§ INSTRUCTIONS TO FOLLOW: Each line from the start of the records through the line containing "Parent terms: is" is to be transcribed exactly, and no other line is to be included.

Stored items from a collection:

= = = = = = =

Disease: Adrenal Cortex Neoplasms
Species: Mus musculus
Database: Rat Genome Database disease ontology annotations
Description: Tumors or cancers of the ADRENAL CORTEX.
Identifier: DOID:9005582
Synonyms: Adrenal Cortex Neoplasm; adrenal cortical tumors; Adrenal cortical tumor, somatic; ADRENOCORTICAL TUMOR, SOMATIC; neoplasm of adrenal cortex
Parent terms: is a adrenal cortex disease; is a Adrenal Gland Neoplasms
Child terms with annotated genes: adrenal cortical adenoma (7); adrenal adenoma (7); adrenal cortex cancer (531)
Further genes annotated only to more specific terms: 535
Evidence codes: ISO sequence orthology

Genes annotated directly (3):
- Gnai2 (G protein subunit alpha i2): ISO from ClinVar
- Trp53 (transformation related protein 53): ISO PMID:28387921
- Ctnnb1 (catenin beta 1): ISO from ClinVar PMID:10213482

= = = = = = =

§ RESULT OF THE TASK:
Disease: Adrenal Cortex Neoplasms
Species: Mus musculus
Database: Rat Genome Database disease ontology annotations
Description: Tumors or cancers of the ADRENAL CORTEX.
Identifier: DOID:9005582
Synonyms: Adrenal Cortex Neoplasm; adrenal cortical tumors; Adrenal cortical tumor, somatic; ADRENOCORTICAL TUMOR, SOMATIC; neoplasm of adrenal cortex
Parent terms: is a adrenal cortex disease; is a Adrenal Gland Neoplasms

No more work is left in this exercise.